A health care staffing startup that had initially focused on the home setting sees significant opportunity to expand into a skilled nursing space still grappling with the implications of a new Medicare payment model — and it recently pulled down a $5 million funding round to help fuel that growth.
The Los Angeles-based Gento, formerly known as Nursing Without Walls, raised all $5 million in Series A funding from private equity investor Palisades Growth Capital in a deal announced this week, bringing the startup’s total haul to $7 million since its founding in 2016.
“In a vastly changing regulatory landscape, Gento is providing highly cost-effective solutions to the growing in-home health care market,” Jeff Anderson, partner at the Los Angeles-based Palisades, said in a statement announcing the deal.
But while the company staked its early development on the home health space, Gento has already begun to organically grow into the brick-and-mortar post-acute industry — with the new Patient-Driven Payment Model (PDPM) serving as a potential supercharger for demand in novel staffing platforms.

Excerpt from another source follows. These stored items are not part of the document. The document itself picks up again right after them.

93027. R88584
   Mannitol + N-Acetyl-D-glucosamine 1,6-bisphosphate <=> N-Acetyl-D-glucosamine 6-phosphate + D-Mannitol 1-phosphate

93028. R89173
   (R)-Mevalonate + N-Acetyl-D-glucosamine 1,6-bisphosphate <=> N-Acetyl-D-glucosamine 6-phosphate + (R)-5-Phosphomevalonate

93029. R90082
   trans,trans-Farnesyl diphosphate + N-Acetyl-D-glucosamine 1,6-bisphosphate <=> N-Acetyl-D-glucosamine 6-phosphate + Farnesyl triphosphate

93030. R90059
   trans,trans-Farnesyl diphosphate + 6-Phospho-2-dehydro-D-gluconate <=> Farnesyl triphosphate + 2-Dehydro-D-galactonate

93031. R90061
   trans,trans-Farnesyl diphosphate + beta-D-Fructose 2,6-bisphosphate <=> Farnesyl triphosphate + beta-D-Fructose 2-phosphate

93032. R90062
   trans,trans-Farnesyl diphosphate + 2-Deoxy-D-ribose 5-phosphate <=> Deoxyribose + Farnesyl triphosphate

93033. R90300
   NDP + 2-Deoxy-D-ribose 5-phosphate <=> Nucleoside triphosphate + Deoxyribose

93034. R90502
   Nicotinamide D-ribonucleotide + Deoxyribose <=> 2-Deoxy-D-ribose 5-phosphate + Nicotinamide-beta-riboside

93035. R90468
   Nicotinamide D-ribonucleotide + (2E,6E)-Farnesol <=> Nicotinamide-beta-riboside + trans,trans-Farnesyl phosphate

93036. R93087
   Deoxyribonucleotide + trans,trans-Farnesyl phosphate <=> trans,trans-Farnesyl diphosphate + Deoxynucleoside

93037. R90301
   NDP + Deoxynucleoside 3'-phosphate <=> Nucleoside triphosphate + Deoxynucleoside

93038. R90518
   Nicotinamide D-ribonucleotide + Deoxynucleoside <=> Deoxyribonucleotide + Nicotinamide-beta-riboside

93039. R90470
   Nicotinamide D-ribonucleotide + Dihydrostreptomycin 6-phosphate <=> Dihydrostreptomycin 3'alpha,6-bisphosphate + Nicotinamide-beta-riboside

93040. R89766
   Sedoheptulose 1,7-bisphosphate + Dihydrostreptomycin 6-phosphate <=> Dihydrostreptomycin 3'alpha,6-bisphosphate + Sedoheptulose 1-phosphate

93041. R89767
   Sedoheptulose 1,7-bisphosphate + Dihydrostreptomycin 6-phosphate <=> Dihydrostreptomycin 3'alpha,6-bisphosphate + Sedoheptulose 7-phosphate

93042. R90633
   Cytidine + Dihydrostreptomycin 3'alpha,6-bisphosphate <=> CMP + Dihydrostreptomycin 3'alpha-phosphate

93043. R90479
   Nicotinamide D-ribonucleotide + Dihydrostreptomycin <=> Nicotinamide-beta-riboside + Dihydrostreptomycin 3'alpha-phosphate

93044. R90471
   Nicotinamide D-ribonucleotide + Guanosine 3',5'-bis(diphosphate) <=> Nicotinamide-beta-riboside + Guanosine 3'-diphosphate 5'-triphosphate

93045. R90474
   Nicotinamide D-ribonucleotide + dUDP <=> dUTP + Nicotinamide-beta-riboside

93046. R90477
   Nicotinamide D-ribonucleotide + 4-Amino-5-hydroxymethyl-2-methylpyrimidine <=> Nicotinamide-beta-riboside + 4-Amino-2-methyl-5-phosphomethylpyrimidine

93047. R90478
   Nicotinamide D-ribonucleotide + Reduced riboflavin <=> Reduced FMN|FMNH2| + Nicotinamide-beta-riboside

93048. R82688
   L-Homoserine + Reduced FMN|FMNH2| <=> Reduced riboflavin + O-Phospho-L-homoserine

93049. R83601
   Pyridoxine + Reduced FMN|FMNH2| <=> Pyridoxine phosphate + Reduced riboflavin

93050. R83580
   Pyridoxine + alpha,alpha'-Trehalose 6-phosphate <=> Pyridoxine phosphate + alpha,alpha-Trehalose

93051. R83599
   Pyridoxine + 3'-Ribonucleotide <=> Pyridoxine phosphate + Nucleoside

93052. R83652
   Pyridoxine + Nucleoside 2'-phosphate <=> Pyridoxine phosphate + Nucleoside

93053. R83654
   Pyridoxine + 3'-Phosphopolynucleotide <=> tRNA + Pyridoxine phosphate

93054. R83672
   Pyridoxine + Adenosine 2',5'-bisphosphate <=> AMP + Pyridoxine phosphate

93055. R83673
   Pyridoxine + Adenosine 2',5'-bisphosphate <=> Pyridoxine phosphate + Adenosine 2'-phosphate

93056. R83675
   Pyridoxine + 5-Fluorodeoxyuridine monophosphate <=> Pyridoxine phosphate + 5-Fluorodeoxyuridine

93057. R83688
   Pyridoxine + 2-Deoxy-D-ribose 1,5-bisphosphate <=> Pyridoxine phosphate + 2-Deoxy-D-ribose 1-phosphate

93058. R83704
   Pyridoxine + 2-(alpha-D-Galactosyl)-sn-glycerol 3-phosphate <=> Pyridoxine phosphate + 2-(beta-D-Glucosyl)-sn-glycerol

93059. R83739
   Pyridoxine + N-Acetyl-O-demethylpuromycin-5'-phosphate <=> Pyridoxine phosphate + N-Acetyl-O-demethylpuromycin

93060. R81352
   dCMP + N-Acetyl-O-demethylpuromycin <=> Deoxycytidine + N-Acetyl-O-demethylpuromycin-5'-phosphate

93061. R81584
   dCMP + N-Acetyl-O-demethylpuromycin-5'-phosphate <=> dCDP + N-Acetyl-O-demethylpuromycin

93062. R82769
   L-Homoserine + N-Acetyl-O-demethylpuromycin-5'-phosphate <=> O-Phospho-L-homoserine + N-Acetyl-O-demethylpuromycin

93063. R83396
   D-Ribulose + N-Acetyl-O-demethylpuromycin-5'-phosphate <=> L-Xylulose 1-phosphate + N-Acetyl-O-demethylpuromycin

93064. R83398
   D-Ribulose + Phosphatidylinositol-3,4,5-trisphosphate <=> L-Xylulose 1-phosphate + 1-Phosphatidyl-1D-myo-inositol 3,5-bisphosphate

93065. R83405
   D-Ribulose + 2-Deoxy-5-keto-D-gluconic acid 6-phosphate <=> L-Xylulose 1-phosphate + 2-Deoxy-5-keto-D-gluconic acid

93066. R83406
   D-Ribulose + Adenosyl cobinamide phosphate <=> L-Xylulose 1-phosphate + Adenosyl cobinamide

93067. R83408
   D-Ribulose + 1-Deoxy-D-xylulose 5-phosphate <=> 1-Deoxy-D-xylulose + L-Xylulose 1-phosphate

93068. R81349
   dCMP + 1-Deoxy-D-xylulose <=> Deoxycytidine + 1-Deoxy-D-xylulose 5-phosphate

93069. R81276
   dCMP + Phytic acid <=> Deoxycytidine + 1-Diphosinositol pentakisphosphate

93070. R81284
   dCMP + Sphinganine <=> Deoxycytidine + Sphinganine 1-phosphate

93071. R81294
   dCMP + Geraniol <=> Deoxycytidine + Polyprenyl phosphate

93072. R81332
   dCMP + 5-Hydroxymethyldeoxycytidylate <=> Deoxycytidine + 2'-Deoxy-5-hydroxymethylcytidine-5'-diphosphate

93073. R81341
   dCMP + Tricalcium phosphate <=> Orthophosphate + Diphosphate + Deoxycytidine

93074. R81358
   dCMP + 2-Deoxy-5-keto-D-gluconic acid <=> Deoxycytidine + 2-Deoxy-5-keto-D-gluconic acid 6-phosphate

93075. R81593
   dCMP + 2-Deoxy-5-keto-D-gluconic acid 6-phosphate <=> dCDP + 2-Deoxy-5-keto-D-gluconic acid

93076. R82781
   L-Homoserine + 2-Deoxy-5-keto-D-gluconic acid 6-phosphate <=> O-Phospho-L-homoserine + 2-Deoxy-5-keto-D-gluconic acid

93077. R83759
   Pyridoxine + 2-Deoxy-5-keto-D-gluconic acid 6-phosphate <=> Pyridoxine phosphate + 2-Deoxy-5-keto-D-gluconic acid

93078. R85610
   D-Fructose 1,6-bisphosphate + 2-Deoxy-5-keto-D-gluconic acid <=> D-Fructose 1-phosphate + 2-Deoxy-5-keto-D-gluconic acid 6-phosphate

93079. R85864
   dAMP + 2-Deoxy-5-keto-D-gluconic acid <=> Deoxyadenosine + 2-Deoxy-5-keto-D-gluconic acid 6-phosphate

93080. R86094
   dAMP + 2-Deoxy-5-keto-D-gluconic acid 6-phosphate <=> dADP + 2-Deoxy-5-keto-D-gluconic acid

93081. R86091
   dAMP + Guanosine 3'-phosphate <=> dADP + Guanosine

93082. R86093
   dAMP + 2-Deoxy-D-glucose 6-phosphate <=> dADP + 2-Deoxy-D-glucose

93083. R86095
   dAMP + Adenosyl cobinamide phosphate <=> dADP + Adenosyl cobinamide

93084. R86097
   dAMP + 1-Deoxy-D-xylulose 5-phosphate <=> dADP + 1-Deoxy-D-xylulose

93085. R86098
   dAMP + Clindamycin phosphate <=> dADP + Clindamycin

93086. R86100
   dAMP + Kanosamine 6-phosphate <=> dADP + Kanosamine

93087. R86102
   dAMP + D-glycero-beta-D-manno-Heptose 1,7-bisphosphate <=> dADP + D-glycero-beta-D-manno-Heptose 7-phosphate

93088. R86103
   dAMP + D-glycero-beta-D-manno-Heptose 1,7-bisphosphate <=> dADP + D-glycero-beta-D-manno-Heptose 1-phosphate

93089. R86104
   dAMP + 2-(alpha-D-Mannosyl)-3-phosphoglycerate <=> dADP + 2(alpha-D-Mannosyl)-D-glycerate

93090. R86105
   dAMP + 1-Phosphatidyl-1D-myo-inositol 3,5-bisphosphate <=> dADP + 1-Phosphatidyl-1D-myo-inositol 3-phosphate

93091. R86109
   dAMP + Nicotinic acid adenine dinucleotide phosphate <=> dADP + Deamino-NAD+

93092. R91787
   Deoxyadenosine + Guanosine 3',5'-bis(diphosphate) <=> GDP + dADP

93093. R91814
   Deoxyadenosine + Guanosine 3'-diphosphate 5'-triphosphate <=> GTP + dADP

93094. R91841
   Deoxyadenosine + 5'-Phosphonucleoside 3'-diphosphate <=> 5'-Phosphomononucleotide + dADP

93095. R77438
   5'-Phosphomononucleotide + 2'-Deoxy-5-hydroxymethylcytidine-5'-diphosphate <=> Nucleoside + 2'-Deoxy-5-hydroxymethylcytidine-5'-triphosphate

93096. R77439
   5'-Phosphomononucleotide + Kanosamine <=> Nucleoside + Kanosamine 6-phosphate

93097. R77441
   5'-Phosphomononucleotide + 2(alpha-D-Mannosyl)-D-glycerate <=> Nucleoside + 2-(alpha-D-Mannosyl)-3-phosphoglycerate

93098. R82251
   Riboflavin + 3'-Ribonucleotide <=> FMN + Nucleoside

93099. R82269
   Riboflavin + Nucleoside 2'-phosphate <=> FMN + Nucleoside

93100. R82271
   Riboflavin + 3'-Phosphopolynucleotide <=> FMN + tRNA

93101. R82280
   Riboflavin + Adenosine 2',5'-bisphosphate <=> AMP + FMN

93102. R82297
   Riboflavin + Phosphatidylinositol-3,4,5-trisphosphate <=> FMN + 1-Phosphatidyl-1D-myo-inositol 3,5-bisphosphate

93103. R82299
   Riboflavin + Adenosyl cobinamide phosphate <=> FMN + Adenosyl cobinamide

93104. R82782
   L-Homoserine + Adenosyl cobinamide phosphate <=> O-Phospho-L-homoserine + Adenosyl cobinamide

93105. R83760
   Pyridoxine + Adenosyl cobinamide phosphate <=> Pyridoxine phosphate + Adenosyl cobinamide

93106. R86636
   dGMP + Adenosyl cobinamide phosphate <=> dGDP + Adenosyl cobinamide

93107. R86545
   dGMP + 1-(5-Phosphoribosyl)imidazole-4-acetate <=> dGDP + (1-Ribosylimidazole)-4-acetate

93108. R86547
   dGMP + ADPribose 2'-phosphate <=> ADP-ribose + dGDP

93109. R86788
   dTDP + ADPribose 2'-phosphate <=> ADP-ribose + dTTP

93110. R87084
   dTMP + ADPribose 2'-phosphate <=> ADP-ribose + dTDP
Reaction sequence 46:
1) Malonyl-[acyl-carrier protein] <=> Malonyl-[acp] methyl ester. Reaction R09543. No gene of this genome is placed on this step.
2) Malonyl-[acp] methyl ester <=> 3-Ketoglutaryl-[acp] methyl ester. Malonyl-[acp] methyl ester + Malonyl-[acyl-carrier protein] <=> 3-Ketoglutaryl-[acp] methyl ester + CO2 + Acyl-carrier protein (R10115, EC 2.3.1.179). Catalysed by 3-oxoacyl-[acyl-carrier-protein] synthase II: Ddes_1616.
3) 3-Ketoglutaryl-[acp] methyl ester <=> 3-Hydroxyglutaryl-[acp] methyl ester. 3-Ketoglutaryl-[acp] methyl ester + NADPH + H+ <=> 3-Hydroxyglutaryl-[acp] methyl ester + NADP+ (R10116, EC 1.1.1.100). Catalysed by 3-oxoacyl-[acyl-carrier protein] reductase: Ddes_1614.
4) 3-Hydroxyglutaryl-[acp] methyl ester <=> Enoylglutaryl-[acp] methyl ester. 3-Hydroxyglutaryl-[acp] methyl ester <=> Enoylglutaryl-[acp] methyl ester + H2O (R10117, EC 4.2.1.59). Catalysed by 3-hydroxyacyl-[acyl-carrier-protein] dehydratase: Ddes_0607.
5) Enoylglutaryl-[acp] methyl ester <=> Glutaryl-[acp] methyl ester. Enoylglutaryl-[acp] methyl ester + NADPH + H+ <=> Glutaryl-[acp] methyl ester + NADP+ (R10118, EC 1.3.1.10). Catalysed by enoyl-[acyl-carrier protein] reductase I: Ddes_1048.
6) Glutaryl-[acp] methyl ester <=> 3-Ketopimeloyl-[acp] methyl ester. Glutaryl-[acp] methyl ester + Malonyl-[acyl-carrier protein] <=> 3-Ketopimeloyl-[acp] methyl ester + CO2 + Acyl-carrier protein (R10119, EC 2.3.1.179). Catalysed by 3-oxoacyl-[acyl-carrier-protein] synthase II: Ddes_1616.
7) 3-Ketopimeloyl-[acp] methyl ester <=> 3-Hydroxypimeloyl-[acp] methyl ester. 3-Ketopimeloyl-[acp] methyl ester + NADPH + H+ <=> 3-Hydroxypimeloyl-[acp] methyl ester + NADP+ (R10120, EC 1.1.1.100). Catalysed by 3-oxoacyl-[acyl-carrier protein] reductase: Ddes_1614.
8) 3-Hydroxypimeloyl-[acp] methyl ester <=> Enoylpimeloyl-[acp] methyl ester. 3-Hydroxypimeloyl-[acp] methyl ester <=> Enoylpimeloyl-[acp] methyl ester + H2O (R10121, EC 4.2.1.59). Catalysed by 3-hydroxyacyl-[acyl-carrier-protein] dehydratase: Ddes_0607.
9) Enoylpimeloyl-[acp] methyl ester <=> Pimeloyl-[acyl-carrier protein] methyl ester. Enoylpimeloyl-[acp] methyl ester + NADPH + H+ <=> Pimeloyl-[acyl-carrier protein] methyl ester + NADP+ (R10122, EC 1.3.1.10). Catalysed by enoyl-[acyl-carrier protein] reductase I: Ddes_1048.
10) Pimeloyl-[acyl-carrier protein] methyl ester <=> Pimeloyl-[acyl-carrier protein]. Reaction R09725. No gene of this genome is placed on this step.

Reaction sequence 47:
1) Sulfur-carrier protein <=> Adenylyl-[sulfur-carrier protein]. Sulfur-carrier protein + ATP <=> Adenylyl-[sulfur-carrier protein] + Diphosphate (R07459, EC 2.7.7.73). Catalysed by sulfur carrier protein ThiS adenylyltransferase: Ddes_2168.
2) Adenylyl-[sulfur-carrier protein] <=> Thiocarboxy-[sulfur-carrier protein]. Reaction R07461. No gene of this genome is placed on this step.
3) New starting compound: L-Tyrosine <=> Iminoglycine. L-Tyrosine + S-Adenosyl-L-methionine + Reduced acceptor <=> Iminoglycine + 4-Cresol + 5'-Deoxyadenosine + L-Methionine + Acceptor (R10246, EC 4.1.99.19). Catalysed by 2-iminoacetate synthase: Ddes_1505, Ddes_1946, Ddes_2167.
4) 1-Deoxy-D-xylulose 5-phosphate + Iminoglycine + Thiocarboxy-[sulfur-carrier protein] <=> 2-[(2R,5Z)-2-Carboxy-4-methylthiazol-5(2H)-ylidene]ethyl phosphate. 1-Deoxy-D-xylulose 5-phosphate + Iminoglycine + Thiocarboxy-[sulfur-carrier protein] <=> 2-[(2R,5Z)-2-Carboxy-4-methylthiazol-5(2H)-ylidene]ethyl phosphate + Sulfur-carrier protein + 2 H2O (R10247, EC 2.8.1.10). Catalysed by thiazole synthase: Ddes_2166.
5) 2-[(2R,5Z)-2-Carboxy-4-methylthiazol-5(2H)-ylidene]ethyl phosphate <=> 2-(2-Carboxy-4-methylthiazol-5-yl)ethyl phosphate. Reaction R09977. No gene of this genome is placed on this step.
6) New starting compound: Aminoimidazole ribotide <=> 4-Amino-2-methyl-5-(phosphooxymethyl)pyrimidine. Aminoimidazole ribotide + S-Adenosyl-L-methionine <=> 4-Amino-2-methyl-5-(phosphooxymethyl)pyrimidine + 5'-Deoxyadenosine + L-Methionine + Formate + CO (R03472, EC 4.1.99.17). Catalysed by phosphomethylpyrimidine synthase: Ddes_0628.
7) 4-Amino-2-methyl-5-(phosphooxymethyl)pyrimidine <=> 4-Amino-5-hydroxymethyl-2-methylpyrimidine diphosphate. Reaction R04509 (Ddes_0699), as in step 3 of reaction sequence 22.
8) 4-Amino-5-hydroxymethyl-2-methylpyrimidine diphosphate + 2-(2-Carboxy-4-methylthiazol-5-yl)ethyl phosphate <=> Thiamin monophosphate. 4-Amino-5-hydroxymethyl-2-methylpyrimidine diphosphate + 2-(2-Carboxy-4-methylthiazol-5-yl)ethyl phosphate <=> Thiamin monophosphate + Diphosphate + CO2 (R10712, EC 2.5.1.3). Catalysed by thiamine-phosphate pyrophosphorylase: Ddes_0209.
9) Thiamin monophosphate <=> Thiamin diphosphate. ATP + Thiamin monophosphate <=> ADP + Thiamin diphosphate (R00617, EC 2.7.4.16). Catalysed by thiamine-monophosphate kinase: Ddes_0070.

Reaction sequence 48:
1) beta-D-Glucose 6-phosphate <=> D-Glucono-1,5-lactone 6-phosphate. Reaction R02736 or R10907. No gene of this genome is placed on this step.
2) D-Glucono-1,5-lactone 6-phosphate <=> 6-Phospho-D-gluconate. D-Glucono-1,5-lactone 6-phosphate + H2O <=> 6-Phospho-D-gluconate (R02035, EC 3.1.1.31). Catalysed by 6-phosphogluconolactonase: Ddes_1131.
3) 6-Phospho-D-gluconate <=> D-Ribulose 5-phosphate. Reaction R01528 or R10221. No gene of this genome is placed on this step.
4) D-Ribulose 5-phosphate <=> D-Xylulose 5-phosphate. Reaction R01529 (Ddes_0481), as in step 13 of reaction sequence 38.
5) From the product of step 3: D-Ribulose 5-phosphate <=> D-Ribose 5-phosphate. Reaction R01056 (Ddes_1446), as in step 12 of reaction sequence 38.
6) D-Ribose 5-phosphate + D-Xylulose 5-phosphate <=> Sedoheptulose 7-phosphate + D-Glyceraldehyde 3-phosphate. Reaction R01641 (Ddes_0480), as in step 11 of reaction sequence 38.
7) Sedoheptulose 7-phosphate + D-Glyceraldehyde 3-phosphate <=> D-Erythrose 4-phosphate + D-Fructose 6-phosphate. Reaction R08575. No gene of this genome is placed on this step.
8) D-Erythrose 4-phosphate + D-Xylulose 5-phosphate <=> D-Fructose 6-phosphate + D-Glyceraldehyde 3-phosphate. Reaction R01067 (Ddes_0480), as in step 7 of reaction sequence 38.
9) D-Fructose 6-phosphate <=> alpha-D-Glucose 6-phosphate. Reaction R13199 (Ddes_0851), as in step 2 of reaction sequence 3.
10) alpha-D-Glucose 6-phosphate <=> beta-D-Glucose 6-phosphate (R02739, EC 5.3.1.9). Catalysed by glucose-6-phosphate isomerase: Ddes_0851.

“The traditional ways of staffing, I believe, are over,” CEO and co-founder Victor Gajendran told SNN. “Now it’s the modern era.”
Gajendran calls the Gento model “micro-staffing,” and in practice it works sort of like a rideshare app: Health care providers post openings for available shifts at a specified payment rate. Available clinicians then pick up the shifts that work best, with the nursing home or home health provider charged a flat service fee for the connection.
Over time, the nurses and therapists who use the service build up quality metrics that operators can use when deciding to place certain workers, and providers can block specific job-seekers from seeing open positions at a given facility. The system also uses GPS tracking to monitor the progress of each visit and ensure that the care objectives were actually completed.
“We make sure that the visit really happened,” Gajendran said. “It’s not just finding a body for whoever needs it. It’s actually making sure the care is delivered.”
Gento isn’t the only company on the market with an “Uber for nurses”-style platform — the Waltham, Mass.-based connectRN, for example, has raised $11 million since its 2014 founding, and recently landed a new CEO with a resume that includes stints at tech giant athenahealth and travel service Priceline.
On the clinician side, Gento targets nurses and therapists who may have full-time jobs in other care settings, such as a hospital, but want to pick up the occasional set of extra hours. For instance, an acute-care nurse may work three long shifts as part of his or her primary job, leaving four additional days available for extra work if desired.
“We are reaping all that excess bandwidth that was stagnant in the community,” Gajendran said.
The model is particularly suited to the home health space, which has long struggled with nurse and therapist turnover — especially during an extended stretch of low unemployment and increasing competition from companies outside of the sector, including Amazon and other large retailers.
But the skilled nursing space is also mired in an extended employment crunch, and Gento’s entrance into the institutional market came from a home health agency owner who was looking for staffing help with some skilled nursing assets. Though the company hadn’t targeted nursing home operators from the start, Gajendran figured that tailoring the product to institutional users would be almost easier than its core business model; after all, unlike the home health setting, the skilled nursing residents are always at the same address.
Gento has since grown its skilled nursing footprint to cover more than 300 facilities, and Gajendran sees massive opportunity ahead amid the shift to PDPM.
The new payment model, which took effect October 1, eliminated operators’ incentive to provide the greatest number of therapy minutes as possible, a factor that led to both confirmed and anecdotal stories of therapist layoffs throughout the country. In addition to straight job reductions, operators have converted therapy staff to PRN status, a term for as-needed shifts; an SNN poll last December found that 43% of operators had laid off some staff, while 53% moved some therapists to PRN.
“Because of this, the demand for our services on the skilled nursing side has really increased,” Gajendran said.
While the PRN conversions may have made expense-savings sense in the short term, operators still must provide uninterrupted care for their residents, and Gajendran said many providers may have difficulty fitting the sudden influx of as-needed workers into a given building’s normal workflow.
“They have to do more with their existing staff, or only use staff on a PRN basis,” he said. “They’ve been doing it manually — in fact many SNFs are used to working with full-time employees, and now they’re struggling to figure out, using manual ways, how to make this PRN thing work.”
And though staffing agencies that specialize in long-term and post-acute care are nothing new, Gajendran touted the efficiency of the tech-forward model; with comparatively less overhead and human interaction, he argued, app-based staffing companies can compete with the entrenched players.
“In an ideal world, we don’t even want to exist in the middle — we want to be away and let the technology take care of it,” he said.